What you have to do
For the data below, give again exactly the lines from the one containing "D-Fructose 1-phosphate <=> Glycerone phosphate." through the one containing "beta-D-Glucose <=> beta-D-Glucose 6-phosphate. ATP", both ends included, and no others.
◆ ◆ ◆ ◆ ◆
  Nitrogen <=> Ammonia. 16 ATP + Nitrogen + 8 Reduced ferredoxin + 8 H+ + 16 H2O <=> 16 Orthophosphate + 16 ADP + 8 Oxidized ferredoxin + 2 Ammonia + Hydrogen (R05185, EC 1.18.6.1). Catalysed by nitrogenase molybdenum-iron protein alpha chain: nifD; nitrogenase iron protein NifH: nifH; nitrogenase molybdenum-iron protein beta chain: nifK.
  Thiosulfate <=> Sulfite. Thiosulfate + Cyanide ion <=> Sulfite + Thiocyanate (R01931, EC 2.8.1.1). Catalysed by thiosulfate/3-mercaptopyruvate sulfurtransferase: sseA (IHQ72_22265).
  Parapyruvate <=> Pyruvate. Parapyruvate <=> 2 Pyruvate (R00008, EC 4.1.3.17). Catalysed by 4-hydroxy-4-methyl-2-oxoglutarate aldolase: IHQ72_31390.
  D-Glucose 1-phosphate <=> UDP-glucose. UTP + D-Glucose 1-phosphate <=> Diphosphate + UDP-glucose (R00289, EC 2.7.7.9). Catalysed by UTP--glucose-1-phosphate uridylyltransferase: IHQ72_00900, galU (IHQ72_10250).
  UDP-glucose <=> UDP-glucuronate. UDP-glucose + H2O + 2 NAD+ <=> UDP-glucuronate + 2 NADH + 2 H+ (R00286, EC 1.1.1.22). Catalysed by UDPglucose 6-dehydrogenase: IHQ72_00950, IHQ72_28955.
  4-Carboxy-4-hydroxy-2-oxoadipate <=> Pyruvate + Oxaloacetate. 4-Carboxy-4-hydroxy-2-oxoadipate <=> Oxaloacetate + Pyruvate (R00350, EC 4.1.3.17). Catalysed by 4-hydroxy-4-methyl-2-oxoglutarate aldolase: IHQ72_31390.
  O-Phospho-L-serine <=> L-Serine. O-Phospho-L-serine + H2O <=> L-Serine + Orthophosphate (R00582, EC 3.1.3.3). Catalysed by phosphoserine phosphatase: serB (IHQ72_17210).
  Ethanol <=> Acetaldehyde. Ethanol + NAD+ <=> Acetaldehyde + NADH + H+ (R00754, EC 1.1.1.1). Catalysed by S-(hydroxymethyl)glutathione dehydrogenase / alcohol dehydrogenase: IHQ72_19760; alcohol dehydrogenase, propanol-preferring: IHQ72_18565.
  D-Fructose 1-phosphate <=> Glycerone phosphate. D-Fructose 1-phosphate <=> Glycerone phosphate + D-Glyceraldehyde (R02568, EC 4.1.2.13). Catalysed by fructose-bisphosphate aldolase, class I: IHQ72_06545; fructose-bisphosphate aldolase, class II: IHQ72_13740, IHQ72_30720.
  alpha-D-Glucose <=> beta-D-Glucose (R01602, EC 5.1.3.3). Catalysed by aldose 1-epimerase: IHQ72_18295, IHQ72_20100.
  D-Glucono-1,5-lactone <=> D-Gluconic acid. D-Glucono-1,5-lactone + H2O <=> D-Gluconic acid (R01519, EC 3.1.1.17). Catalysed by gluconolactonase: IHQ72_04390.
  beta-D-Glucose <=> beta-D-Glucose 6-phosphate. ATP + beta-D-Glucose <=> ADP + beta-D-Glucose 6-phosphate (R01600, EC 2.7.1.2). Catalysed by glucokinase: IHQ72_03585; glucokinase: IHQ72_06930.
  beta-D-Glucose <=> beta-D-Glucose 6-phosphate. Polyphosphate + beta-D-Glucose <=> Polyphosphate + beta-D-Glucose 6-phosphate (R02187, EC 2.7.1.63). Catalysed by polyphosphate glucokinase: IHQ72_04770.
  alpha-D-Glucose <=> alpha-D-Glucose 6-phosphate. ATP + alpha-D-Glucose <=> ADP + alpha-D-Glucose 6-phosphate (R01786, EC 2.7.1.2). Catalysed by glucokinase: IHQ72_03585; glucokinase: IHQ72_06930.
  alpha-D-Glucose <=> alpha-D-Glucose 6-phosphate. Polyphosphate + alpha-D-Glucose <=> Polyphosphate + alpha-D-Glucose 6-phosphate (R02189, EC 2.7.1.63). Catalysed by polyphosphate glucokinase: IHQ72_04770.
  D-Glucose 1-phosphate <=> alpha-D-Glucose 6-phosphate (R00959, EC 5.4.2.2). Catalysed by phosphoglucomutase: IHQ72_28550; phosphomannomutase / phosphoglucomutase: IHQ72_26695.
  myo-Inositol <=> 2,4,6/3,5-Pentahydroxycyclohexanone. myo-Inositol + NAD+ <=> 2,4,6/3,5-Pentahydroxycyclohexanone + NADH + H+ (R01183, EC 1.1.1.18). Catalysed by myo-inositol 2-dehydrogenase / D-chiro-inositol 1-dehydrogenase: iolG (IHQ72_01935).
(S)-dihydroorotate:fumarate oxidoreductase | orotate + succinate(2-) ⇌ (S)-dihydroorotate + fumarate(2-) | intracellular | 1.3.98.1 | pyrD [AHA_2287] | -
(S)-dihydroorotate amidohydrolase | H2O + (S)-dihydroorotate ⇌ H(+) + N-carbamoyl-L-aspartate(2-) | intracellular | 3.5.2.3 | AHA_RS13150 [AHA_2602] or AHA_RS19785 [AHA_3915] | -
(S)-dihydroorotate:quinone oxidoreductase | orotate + a quinol ⇌ a quinone + (S)-dihydroorotate | intracellular | 1.3.5.2 | pyrD [AHA_2287] | -
(S)-dihydroorotate:NAD+ oxidoreductase | H(+) + NADH(2-) + orotate ⇌ (S)-dihydroorotate + NAD(+) | intracellular | 1.3.1.14, 1.3.3.2, 1.3.99.11 | pyrD [AHA_2287] | -
5,6-Dihydrouracil amidohydrolase | H2O + 5,6-dihydrouracil ⇌ H(+) + N-carbamoyl-beta-alaninate | intracellular | 3.5.2.2 | hydA [AHA_2164] | -
ATP:CDP phosphotransferase | H(+) + CDP + ATP ⇌ CTP(3-) + ADP | intracellular | 2.7.4.3, 2.7.4.6 | ndk [AHA_1755] | -
ATP:CMP phosphotransferase | CDP + ADP ⇌ ATP + CMP | intracellular | 2.7.4.14, 2.7.4.25, 2.7.4.3 | cmk [AHA_1808] | -
5,6-Dihydrothymine amidohydrolase | H2O + 5,6-dihydrothymine ⇌ H(+) + 3-ureido-isobutyrate | intracellular | 3.5.2.2 | hydA [AHA_2164] | -
ATP:pseudouridine 5'-phosphotransferase | H(+) + pseudouridine 5'-phosphate(2-) + ADP ⇌ ATP + pseudouridine | intracellular | 2.7.1.83 | AHA_RS17235 [AHA_3406] | -
2',3'-Cyclic UMP 3'-nucleotidohydrolase | H2O + 2',3'-cyclic UMP ⇌ H(+) + 3'-UMP | intracellular | 3.1.4.16 | AHA_RS02800 [AHA_0559] | -
2',3'-Cyclic CMP 3'-nucleotidohydrolase | H2O + 2',3'-cyclic CMP ⇌ H(+) + 3'-CMP | intracellular | 3.1.4.16 | AHA_RS02800 [AHA_0559] | -

Genes: AHA_RS04395, nrdA, nrdB, pyrH, cmk, carB, carA, pyrB, pyrI, AHA_RS13150, AHA_RS19785, pyrD, pyrE, pnp, rpoZ, AHA_RS01655, rpoC, rpoB, ndk, dcd, pyrG, upp, udk, surE, AHA_RS05070, AHA_RS09665, yfbR, AHA_RS15970, udp, AHA_RS16035, hydA, cdd, AHA_RS00405, trxB, nrdD, dnaN, polA, dnaE, dnaQ, AHA_RS10430, dnaX, holB, holA, AHA_RS18705, dut, AHA_RS04265, tmk, AHA_RS09175, deoD, deoA, thyA, AHA_RS17235, pyrF, mazG, AHA_RS02800, AHA_RS02515, AHA_RS17230

Subsystem: Pyrimidine metabolism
◆ ◆ ◆ ◆ ◆
Answer to the exercise
  D-Fructose 1-phosphate <=> Glycerone phosphate. D-Fructose 1-phosphate <=> Glycerone phosphate + D-Glyceraldehyde (R02568, EC 4.1.2.13). Catalysed by fructose-bisphosphate aldolase, class I: IHQ72_06545; fructose-bisphosphate aldolase, class II: IHQ72_13740, IHQ72_30720.
  alpha-D-Glucose <=> beta-D-Glucose (R01602, EC 5.1.3.3). Catalysed by aldose 1-epimerase: IHQ72_18295, IHQ72_20100.
  D-Glucono-1,5-lactone <=> D-Gluconic acid. D-Glucono-1,5-lactone + H2O <=> D-Gluconic acid (R01519, EC 3.1.1.17). Catalysed by gluconolactonase: IHQ72_04390.
  beta-D-Glucose <=> beta-D-Glucose 6-phosphate. ATP + beta-D-Glucose <=> ADP + beta-D-Glucose 6-phosphate (R01600, EC 2.7.1.2). Catalysed by glucokinase: IHQ72_03585; glucokinase: IHQ72_06930.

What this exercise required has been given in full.